30 maio 2006

Herberto

Interrogas-te sempre, e interrogas-te mais uma vez, e sempre - tu que tanto e tão excessivo amor entregas à literatura (não estando em causa a foda ou o esgarçanço, e nos intervalos a bola) -, interrogas-te tu como haveria a Academia de merecer, e guardar, um Nobel que escreve asssim:

«Puseram-me de joelhos, com as mãos amarradas atrás das costas, mas endireito a cabeça, viro o pescoço para o lado esquerdo, e vejo o rosto violento e melancólico do meu pobre Senhor. Por baixo da janela aonde assomou há uma outra, em estilo manuelino, uma relíquia, delicada obra de pedra que resiste ao tempo. D. Pedro deita a vista distraída à praça fechada pelos soldados. Contempla um momento a monstruosa igreja do Seminário, retórica de vidraças e nichos, as pombas pousadas na cabeça e nos braços do marquês, e detém-se em mim, em baixo, em mim que me ajoelhei no meio de um grupo de soldados. O rei olha-me com simpatia. Fui condenado por assassínio da sua amante favorita, D. Inês.»

Carta de Guia

Mais que as mulheres de Agustina (claro – foda-se…), mais que as mulheres do safardanas do Camilo (enfim…), o que desejavas mesmo, o que desejavas mesmo se Deus to permitisse e verdadeiramente o merecesses, era as mulheres que o bom do D. Francisco Manuel de Melo temia que nem lepra. Essas, sim, que sabem de cor os romances e fogem da santimónia, e à consciência da sua própria pele se atendem e entregam, rindo -- e já nem há...
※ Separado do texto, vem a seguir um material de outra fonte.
93. 2'-deoxyuridine 5'-triphosphate:oxydized-thioredoxin 2'-oxidoreductase, EC 1.17.4.1
   thioredoxin + UTP → dUTP + H2O + oxidized thioredoxin  (cytosol)
   Genes: (RRM2B and TXN2 and RRM1 and RRM2) or (RRM2B and TXN and RRM1 and RRM2)
   Evidence: PMID 6121703, 8074691
   KEGG R02023

94. 2'-deoxycytidine diphosphate:oxidized-thioredoxin 2'-oxidoreductase, EC 1.17.4.1
   CDP + thioredoxin → dCDP + H2O + oxidized thioredoxin  (cytosol)
   Genes: (RRM2B and TXN2 and RRM1 and RRM2) or (RRM2B and TXN and RRM1 and RRM2)
   Evidence: PMID 6121703, 8074691
   Rhea 28038; KEGG R02024

95. 2'-deoxyuridine 5'-diphosphate:oxidized-thioredoxin 2'-oxidoreductase, EC 1.17.4.1
   thioredoxin + UDP → dUDP + H2O + oxidized thioredoxin  (cytosol)
   Genes: (RRM2B and TXN2 and RRM1 and RRM2) or (RRM2B and TXN and RRM1 and RRM2)
   Evidence: PMID 6121703, 8074691
   Rhea 28026; KEGG R02018

96. 1-(5-phospho-D-ribosyl)-5-amino-4-imidazolecarboxylate carboxy-lyase, EC 4.1.1.21
   5-phosphoribosyl-4-carboxy-5-aminoimidazole + H+ ⇌ AIR + CO2  (cytosol)
   Genes: PAICS
   Evidence: PMID 4772278
   Rhea 10792; KEGG R04209; MetaNetX MNXR108735

97. 5'-Phosphoribosylformylglycinamide:L-glutamine amido-ligase (ADP-forming), EC 6.3.5.3
   ATP + glutamine + H2O + N-formyl-GAR → 5-phosphoribosylformylglycinamidine + ADP + glutamate + H+ + Pi  (cytosol)
   Genes: PFAS
   Evidence: PMID 6722784
   Rhea 17129; KEGG R04463; MetaNetX MNXR165854

98. 2-(Formamido)-N1-(5-phosphoribosyl)acetamidine cyclo-ligase (ADP-forming), EC 6.3.3.1
   5-phosphoribosylformylglycinamidine + ATP → ADP + AIR + 2 H+ + Pi  (cytosol)
   Genes: GART
   Evidence: PMID 4084560
   Rhea 23032; KEGG R04208; MetaNetX MNXR108734

99. 1-(5-Phosphoribosyl)-5-amino-4-carboxyimidazole:L-aspartate ligase (ADP-forming), EC 6.3.2.6
   5-phosphoribosyl-4-carboxy-5-aminoimidazole + aspartate + ATP → ADP + H+ + Pi + SAICAR  (cytosol)
   Genes: PAICS
   Evidence: PMID 17224163
   Rhea 22628; KEGG R04591; MetaNetX MNXR192576

100. 1-(5'-Phosphoribosyl)-5-amino-4-(N-succinocarboxamide)-imidazole AMP-lyase, EC 4.3.2.2
   AICAR + fumarate ⇌ SAICAR  (cytosol)
   Genes: ADSL
   Evidence: PMID 1872474
   Rhea 23920; KEGG R04559; MetaNetX MNXR189171

101. phosphoribosylaminoimidazolecarboxamide formyltransferase (10-formyl-THF), EC 2.1.2.3
   10-formyl-THF + AICAR ⇌ FAICAR + THF  (cytosol)
   Genes: ATIC
   Evidence: PMID 11381136
   Rhea 22192; KEGG R04560; MetaNetX MNXR190625

102. GTP:uridine 5'-phosphotransferase, EC 2.7.1.48
   GTP + uridine → GDP + H+ + UMP  (cytosol)
   Genes: UCK1 or UCK2 or UCKL1
   Rhea 27651, 27650; KEGG R00968; MetaNetX MNXR188988

103. peroxidase (urate), EC 1.11.1.7
   H2O2 + urate ⇌ alloxan + 2 H+ + urea  (extracellular)
   Genes: EPX or PXDN or LPO
   Evidence: PMID 10600166
   MetaNetX MNXR103755

104. ADP-ribose ribophosphohydrolase, EC 3.6.1.13, 3.6.1.53
   ADP-ribose + H2O → AMP + 2 H+ + ribose-5-phosphate  (cytosol)
   Genes: NUDT5 or ADPRM or NUDT9
   Rhea 10412; KEGG R01054; MetaNetX MNXR152014

105. Hypoxanthine:oxygen oxidoreductase, EC 1.17.3.2
   FAD + H2O + hypoxanthine → FADH2 + xanthine  (peroxisome)
   Genes: XDH
   Rhea 68012; KEGG R01769

106. xanthine:NAD+ oxidoreductase, EC 1.17.1.4
   H2O + NAD+ + xanthine → H+ + NADH + urate  (peroxisome)
   Genes: XDH
   Evidence: PMID 11246119, 12632927
   Rhea 16670, 16669; KEGG R02103; MetaNetX MNXR146739

107. Xanthine:oxygen oxidoreductase, EC 1.17.3.2
   FAD + H2O + xanthine → FADH2 + urate  (peroxisome)
   Genes: XDH
   Evidence: PMID 16087479, 1643670, 16756494, 18600557, 8343533
   Rhea 21133, 21132; KEGG R02107

108. Adenine aminohydrolase
   adenine + H2O → hypoxanthine + NH3  (cytosol)
   Rhea 23688; KEGG R01244; MetaNetX MNXR152871

109. ureidoimidazoline (2-oxo-4-hydroxy-4-carboxy-5-) decarboxylase, EC 4.1.1.97
   H+ + 5-Hydroxy-2-oxo-4-ureido-2,5-dihydro-1H-imidazole-5-carboxylate → allantoin + CO2  (cytosol)
   Genes: URAD
   Evidence: PMID 16462750
   Rhea 26301; KEGG R06604

Genes: ACP3, ACP5, ACP2, MPO, ENTPD2, ENTPD1, ENTPD3, CANT1, ENTPD5, ENTPD8, ENTPD6, GUCY1B1, GUCY1A1, ADCY2, ADCY7, ADCY4, ADCY3, ADCY10, ADCY8, NPR2, ADCY9, ADCY1, ADCY5, ADCY6, AK2, AK6, AK1, AK7, AK3, AK5, AK9, AK4, AK8, TAF9, NT5C2, NT5C1A, NT5C, NT5E, RBAK, NT5C1B, ADK, DCK, PDE4A, PDE8A, PDE6C, PDE4C, PDE10A, PDE8B, PDE4D, PDE1A, PDE1B, PDE11A, PDE6H, PDE3B, PDE1C, PDE7B, PDE3A, PDE4B, PDE6G, PDE2A, PDE7A, NME3, NME4, NME7, NME6, NME1, NME2, GUK1, GUCY2C, GUCY2F, GUCY2D, GUCY1A2, NPR1, ATIC, IMPDH1, IMPDH2, ADSS2, ADSS1, GMPS, PDE6A, PDE6B, PDE5A, PDE9A, AMPD2, AMPD1, AMPD3, NT5C3B, NT5M, APRT, ENTPD4, PKM, PKLR, PPAT, TNRC6B, ADSL, HPRT1, GMPR2, GMPR, NT5C3A, ACAD9, ADA2, ADA, HKDC1, HK1, HK2, HK3, GDA, XDH, PNP, DGUOK, RRM2B, TXN2, RRM1, RRM2, TXN, GART, PAICS, PFAS, UCK1, UCK2, UCKL1, ALLC, PRDX6, EPX, PXDN, LPO, NUDT5, ADPRM, NUDT9, URAD
235. beta-glucuronidase reaction product export 4-Aminobenzoylglycine, periplasmatic
   4-Aminobenzoylglycine [cytosol] -> 4-Aminobenzoylglycine [periplasm]

236. 4-Aminobenzoylglycine diffusion extracellular to periplasm
   4-Aminobenzoylglycine [extracellular space] <-> 4-Aminobenzoylglycine [periplasm]

237. 7-Amino Nitrozepam diffusion extracellular to periplasm
   7-Amino Nitrozepam [extracellular space] <-> 7-Amino Nitrozepam [periplasm]

238. L-arabinose diffusion extracellular to periplasm
   L-arabinose [extracellular space] <-> L-arabinose [periplasm]

239. L-arabinose transport via ABC system, periplasmatic, EC 3.6.3.17
   L-arabinose [periplasm] + ATP [cytosol] + H2O [cytosol] -> ADP [cytosol] + L-arabinose [cytosol] + H+ [cytosol] + phosphate [cytosol]

240. Arbutin diffusion extracellular to periplasm
   Arbutin [extracellular space] <-> Arbutin [periplasm]

241. arbutin transport via PEP:Pyr PTS, periplasmatic
   Arbutin [periplasm] + Phosphoenolpyruvate [cytosol] -> Arbutin 6-phosphate [cytosol] + Pyruvate [cytosol]

242. L-arginine diffusion extracellular to periplasm
   L-arginine [extracellular space] <-> L-arginine [periplasm]

243. Y+Lat2 Utilized Transport, periplasmatic
   L-arginine [periplasm] + Ornithine [cytosol] <-> L-arginine [cytosol] + Ornithine [periplasm]

244. ornithine transport via ABC system, periplasmatic, EC 3.6.3.21
   ATP [cytosol] + H2O [cytosol] + Ornithine [periplasm] -> ADP [cytosol] + H+ [cytosol] + Ornithine [cytosol] + phosphate [cytosol]

245. putrescine/ornithine antiporter, periplasmatic
   Ornithine [cytosol] + Putrescine [periplasm] <-> Ornithine [periplasm] + Putrescine [cytosol]

246. Ornithine diffusion extracellular to periplasm
   Ornithine [extracellular space] <-> Ornithine [periplasm]

247. putrescine excretion (cytosol to extracellular), periplasmatic
   Putrescine [cytosol] -> Putrescine [periplasm]

248. Putrescine-ABC transport, periplasmatic, EC 3.6.3.31
   ATP [cytosol] + H2O [cytosol] + Putrescine [periplasm] -> ADP [cytosol] + H+ [cytosol] + phosphate [cytosol] + Putrescine [cytosol]

249. putrescine transport in via proton symport, periplasmatic
   H+ [periplasm] + Putrescine [periplasm] -> H+ [cytosol] + Putrescine [cytosol]

250. Putrescine diffusion extracellular to periplasm
   Putrescine [extracellular space] <-> Putrescine [periplasm]

251. L-asparagine diffusion extracellular to periplasm
   L-asparagine [extracellular space] <-> L-asparagine [periplasm]

252. L-asparagine reversible transport via proton symport, periplasmatic
   L-asparagine [periplasm] + H+ [periplasm] <-> L-asparagine [cytosol] + H+ [cytosol]

253. L-aspartate diffusion extracellular to periplasm
   L-aspartate [extracellular space] <-> L-aspartate [periplasm]

254. L-aspartate transport via ABC system, periplasmatic, EC 3.6.3.21
   L-aspartate [periplasm] + ATP [cytosol] + H2O [cytosol] -> ADP [cytosol] + L-aspartate [cytosol] + H+ [cytosol] + phosphate [cytosol]

255. Aspartate transport via proton symport (2 H) irreversible, periplasmatic
   L-aspartate [periplasm] + 2 H+ [periplasm] -> L-aspartate [cytosol] + 2 H+ [cytosol]

256. L-asparate transport via proton symport (3 H), periplasmatic
   L-aspartate [periplasm] + 3 H+ [periplasm] -> L-aspartate [cytosol] + 3 H+ [cytosol]

257. beta-glucuronidase reaction product export atorvastatin-acid, periplasmatic
   atorvastatin-acid [cytosol] -> atorvastatin-acid [periplasm]

258. atorvastatin-acid diffusion extracellular to periplasm
   atorvastatin-acid [extracellular space] <-> atorvastatin-acid [periplasm]

259. atorvastatin-acyl-glucuronide / G2 diffusion extracellular to periplasm
   atorvastatin-acyl-glucuronide / G2 [extracellular space] <-> atorvastatin-acyl-glucuronide / G2 [periplasm]

260. Glucuronate transport in via proton symport atorvastatin-acyl-glucuronide / G2, periplasmatic
   atorvastatin-acyl-glucuronide / G2 [periplasm] + H+ [periplasm] -> atorvastatin-acyl-glucuronide / G2 [cytosol] + H+ [cytosol]

261. atorvastatin-ether-glucuronide -G1 diffusion extracellular to periplasm
   atorvastatin-ether-glucuronide -G1 [extracellular space] <-> atorvastatin-ether-glucuronide -G1 [periplasm]

262. Glucuronate transport in via proton symport atorvastatin-ether-glucuronide -G1, periplasmatic
   atorvastatin-ether-glucuronide -G1 [periplasm] + H+ [periplasm] -> atorvastatin-ether-glucuronide -G1 [cytosol] + H+ [cytosol]

263. atorvastatin-lactone-ether-glucuronide / G3 diffusion extracellular to periplasm
   atorvastatin-lactone-ether-glucuronide / G3 [extracellular space] <-> atorvastatin-lactone-ether-glucuronide / G3 [periplasm]

264. Glucuronate transport in via proton symport atorvastatin-lactone-ether-glucuronide / G3, periplasmatic
   atorvastatin-lactone-ether-glucuronide / G3 [periplasm] + H+ [periplasm] -> atorvastatin-lactone-ether-glucuronide / G3 [cytosol] + H+ [cytosol]

265. beta-glucuronidase reaction product export atorvastatin-lactone, periplasmatic
   atorvastatin-lactone [cytosol] -> atorvastatin-lactone [periplasm]

266. atorvastatin-lactone diffusion extracellular to periplasm
   atorvastatin-lactone [extracellular space] <-> atorvastatin-lactone [periplasm]

267. Bis-(P-Hydroxy-Phenyl)-Pyridyl-2-Methane Glucuronide diffusion extracellular to periplasm
   Bis-(P-Hydroxy-Phenyl)-Pyridyl-2-Methane Glucuronide [extracellular space] <-> Bis-(P-Hydroxy-Phenyl)-Pyridyl-2-Methane Glucuronide [periplasm]
Glycine, serine and threonine metabolism in Faecalibacterium prausnitzii
Subsystem of 853.268 (emmamglass/ProbioticsAndWomensHealth), a genome-scale metabolic model of Faecalibacterium prausnitzii. It holds 17 reactions and 19 genes.
The model file names no subsystems; reactions are grouped by the subsystem or pathway that their identifiers have in BiGG, VMH, KEGG or MetaCyc.

1. Tryptophan Synthase, EC 4.2.1.20
   L-Serine + Indoleglycerol phosphate <-> H2O + L-Tryptophan + Glyceraldehyde3-phosphate  (cytosol)
   Genes: rch:RUM_02600

2. L-Serine Ammonia-Lyase, EC 4.2.1.13, 4.3.1.17, 4.3.1.19
   L-Serine -> NH3 + Pyruvate  (cytosol)
   Genes: fpra:CG447_08775 or fpra:CG447_08770 or fpr:FP2_26200

3. D-Glycerate Dehydrogenase, EC 1.1.1.79, 1.1.1.81
   Glycerate + NADP <-> Hydroxypyruvate + NADPH + H+  (cytosol)
   Genes: halu:HUG12_08345

4. D-Glycerate Dehydrogenase, EC 1.1.1.26, 1.1.1.29, 1.1.1.81
   NAD + Glycerate <-> NADH + H+ + Hydroxypyruvate  (cytosol)
   Genes: halu:HUG12_08345 or fpra:CG447_03610 or fpa:FPR_28360

5. ATP:L-homoserine O-phosphotransferase, EC 2.7.1.39
   L-Homoserine + ATP -> O-Phospho-L-homoserine + ADP + H+  (cytosol)
   Genes: fpra:CG447_02565

6. O-Phospho-L-homoserine phospho-lyase (adding water), EC 4.2.3.1, 4.2.99.2
   H2O + O-Phospho-L-homoserine -> Phosphate + L-Threonine  (cytosol)
   Genes: fpra:CG447_01035

7. Threonine Aldolase, EC 4.1.2.5
   L-Threonine <-> Glycine + Acetaldehyde  (cytosol)
   Genes: fpr:FP2_25470

8. Rxn0-5234.M.Chlamyexp.L-Allo-Threonine, EC 4.1.2.48, 4.1.2.49, 4.1.2.5
   L-Allothreonine <-> Glycine + Acetaldehyde  (cytosol)
   Genes: fpr:FP2_25470

9. 5,10-Methylenetetrahydrofolate:glycine hydroxymethyltransferase, EC 2.1.2.1
   L-Serine + Tetrahydrofolate <-> H2O + Glycine + 5-10-Methylenetetrahydrofolate  (cytosol)
   Genes: fpa:FPR_28030

10. L-serine dehydratase, EC 4.3.1.19
   L-Threonine -> NH3 + 2-Oxobutyrate  (cytosol)
   Genes: fpr:FP2_26200

11. Homoserine Dehydrogenase, EC 1.1.1.3
   NAD + L-Homoserine <-> L-Aspartate4-semialdehyde + NADH + H+  (cytosol)
   Genes: fpra:CG447_02570

12. Homoserine Dehydrogenase, EC 1.1.1.3
   NADP + L-Homoserine <-> NADPH + H+ + L-Aspartate4-semialdehyde  (cytosol)
   Genes: fpra:CG447_02570

13. Aspartate-Semialdehyde Dehydrogenase, EC 1.2.1.11
   NADPH + H+ + 4-Phospho-L-aspartate <-> NADP + Phosphate + L-Aspartate4-semialdehyde  (cytosol)
   Genes: kci:CKCE_0405 or fpra:CG447_01310

14. Aspartate Kinase, EC 2.7.2.4
   ATP + L-Aspartate <-> 4-Phospho-L-aspartate + ADP  (cytosol)
   Genes: fpa:FPR_21080 or awo:Awo_c18770

15. Phosphoglycerate Dehydrogenase, EC 1.1.1.95
   NAD + 3-Phosphoglycerate <-> 3-Phosphonooxypyruvate + NADH + H+  (cytosol)
   Genes: fpra:CG447_06520

16. 3Php Transaminase, EC 2.6.1.52
   phosphoserine + 2-Oxoglutarate <-> L-Glutamate + 3-Phosphonooxypyruvate  (cytosol)
   Genes: fpra:CG447_06515

17. Cystathionine gamma-lyase, EC 4.4.1.1
   Cystathionine + H2O -> NH3 + L-Cysteine + 2-Oxobutyrate  (cytosol)
   Genes: agv:OJF2_11670
One subsystem of KBase model GCF_002211765.1, a genome-scale metabolic model of Idiomarina piscisalsi: 14 reactions and 13 genes.
The model file names no subsystems; reactions are grouped by the subsystem or pathway that their identifiers have in BiGG, VMH, KEGG or MetaCyc.

1. 5-Amino-2-oxopentanoate:2-oxoglutarate aminotransferase, EC 2.6.1.9
   2-Oxoglutarate + L-histidinol-phosphate ⇌ L-Glutamate + imidazole acetol-phosphate  (cytosol)
   Genes: CEW91_RS05930 and CEW91_RS03930
   KEGG R03243

2. N-Formimino-L-glutamate formiminohydrolase, EC 3.5.3.8
   L-Glutamate + Formamide → H2O + N-Formimino-L-glutamate  (cytosol)
   Genes: CEW91_RS00790
   KEGG R02285

3. 1-(5-phospho-D-ribosyl)-ATP:diphosphate phospho-alpha-D-ribosyl-transferase, EC 2.4.2.17
   ATP + PRPP → PPi + H+ + Phosphoribosyl-ATP  (cytosol)
   Genes: CEW91_RS03940
   KEGG R01071

4. Phosphoribosyl-ATP pyrophosphohydrolase, EC 3.6.1.31
   H2O + Phosphoribosyl-ATP → PPi + 2 H+ + Phosphoribosyl-AMP  (cytosol)
   Genes: CEW91_RS03905
   KEGG R04035

5. 1-(5-phospho-D-ribosyl)-AMP 1,6-hydrolase, EC 3.5.4.19
   H2O + Phosphoribosyl-AMP ⇌ phosphoribosylformiminoaicar-phosphate  (cytosol)
   Genes: CEW91_RS03905
   KEGG R04037

6. N-(5'-Phospho-D-ribosylformimino)-5-amino-1- (5''-phospho-D-ribosyl)-4-imidazolecarboxamide ketol-isomerase, EC 5.3.1.16
   H+ + phosphoribosylformiminoaicar-phosphate ⇌ phosphoribulosylformimino-AICAR-phosphate  (cytosol)
   Genes: CEW91_RS03915
   KEGG R04640

7. Imidazole-glycerol-3-phosphate synthase, EC 2.4.2.-, 4.1.3.-, 4.3.2.10
   L-Glutamine + phosphoribulosylformimino-AICAR-phosphate → L-Glutamate + 2 H+ + D-erythro-imidazol-glycerol-phosphate + AICAR  (cytosol)
   Genes: CEW91_RS03920 and CEW91_RS03910
   KEGG R04558

8. D-erythro-1-(Imidazol-4-yl)glycerol 3-phosphate hydro-lyase, EC 4.2.1.19
   D-erythro-imidazol-glycerol-phosphate → H2O + imidazole acetol-phosphate  (cytosol)
   Genes: CEW91_RS03925
   KEGG R03457

9. L-Histidinol-phosphate phosphohydrolase, EC 3.1.3.15
   H2O + L-histidinol-phosphate → Phosphate + L-Histidinol  (cytosol)
   Genes: CEW91_RS03925
   KEGG R03013

10. L-Histidinol:NAD+ oxidoreductase, EC 1.1.1.23
   H2O + 2 NAD + L-Histidinol → 2 NADH + 3 H+ + L-Histidine  (cytosol)
   KEGG R01158

11. L-histidine ammonia-lyase (urocanate-forming), EC 4.3.1.3
   L-Histidine → NH3 + Urocanate  (cytosol)
   Genes: CEW91_RS00810
   KEGG R01168

12. 4,5-Dihydro-4-oxo-5-imidazolepropanoate hydro-lyase, EC 4.2.1.49
   H+ + 4-Imidazolone-5-propanoate ⇌ H2O + Urocanate  (cytosol)
   Genes: CEW91_RS00805
   KEGG R02914

13. 4-imidazolone-5-propanoate amidohydrolase, EC 3.5.2.7
   H2O + H+ + 4-Imidazolone-5-propanoate → N-Formimino-L-glutamate  (cytosol)
   Genes: CEW91_RS00795
   KEGG R02288

14. Imidazole acetaldehyde:NAD+ oxidoreductase, EC 1.2.1.3
   H2O + NAD + Imidazole acetaldehyde → NADH + 2 H+ + 4-Imidazoleacetate  (cytosol)
   Genes: CEW91_RS03065
   KEGG R04065

Genes: CEW91_RS05930, CEW91_RS03930, CEW91_RS00810, CEW91_RS03940, CEW91_RS03925, CEW91_RS03905, CEW91_RS03915, CEW91_RS00795, CEW91_RS03920, CEW91_RS03910, CEW91_RS03065, CEW91_RS00790, CEW91_RS00805

Subsystem: Histidine metabolism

«Pois se elas têm bons dentes, e aquilo que chamam graça na boca, e cova na face, aí lhe digo eu a V. Mce. que está o perigo.»

Oh, quanto sabia D. Francisco…

28 maio 2006

A Sibila

As mulheres de Agustina são as mulheres verdadeiras, as que cedem tudo, até o direito de passagem, as que (aparentemente) sucumbem ao poder omnipresente dos seus homens – e no entanto movem os cordelinhos todos do Poder. Agustina, a Sibila, como deve rir-se, por dentro, de tudo isto, sabendo que aos homens fica destinada apenas a ilusão de que mandam – vociferando ordens que, cabisbaixas, as mulheres acabam por cumprir desordenando, sem eles saberem, a ordem dos factores, o lugar dos talheres, os rios dos mapas.

27 maio 2006

Borges

Umberto Eco, em «O Nome da Rosa», chamou Jorge ao bibliotecário cego do convento, guardião dos livros e dos segredos do mundo. Como reagiu Jorge Luis Borges? Com ódio? Com um sorriso?

Pouco importa se o autor de «O Livro de Areia» morreu virgem, se esgaramanteava a laustríbia à pala das colaboradoras e co-autoras, se as pinava em segredo ocultando da mamã e do mundo os vestígios seminais nas cuecas. Esta é a verdadeira, única questão: Jorge Luis Borges reviu-se no Jorge de «O Nome da Rosa»? Sorriu por instantes ao adivinhar no tom de leitura de Maria Kodama um profundo despeito? Ficou fodido? Amuou? Adorou?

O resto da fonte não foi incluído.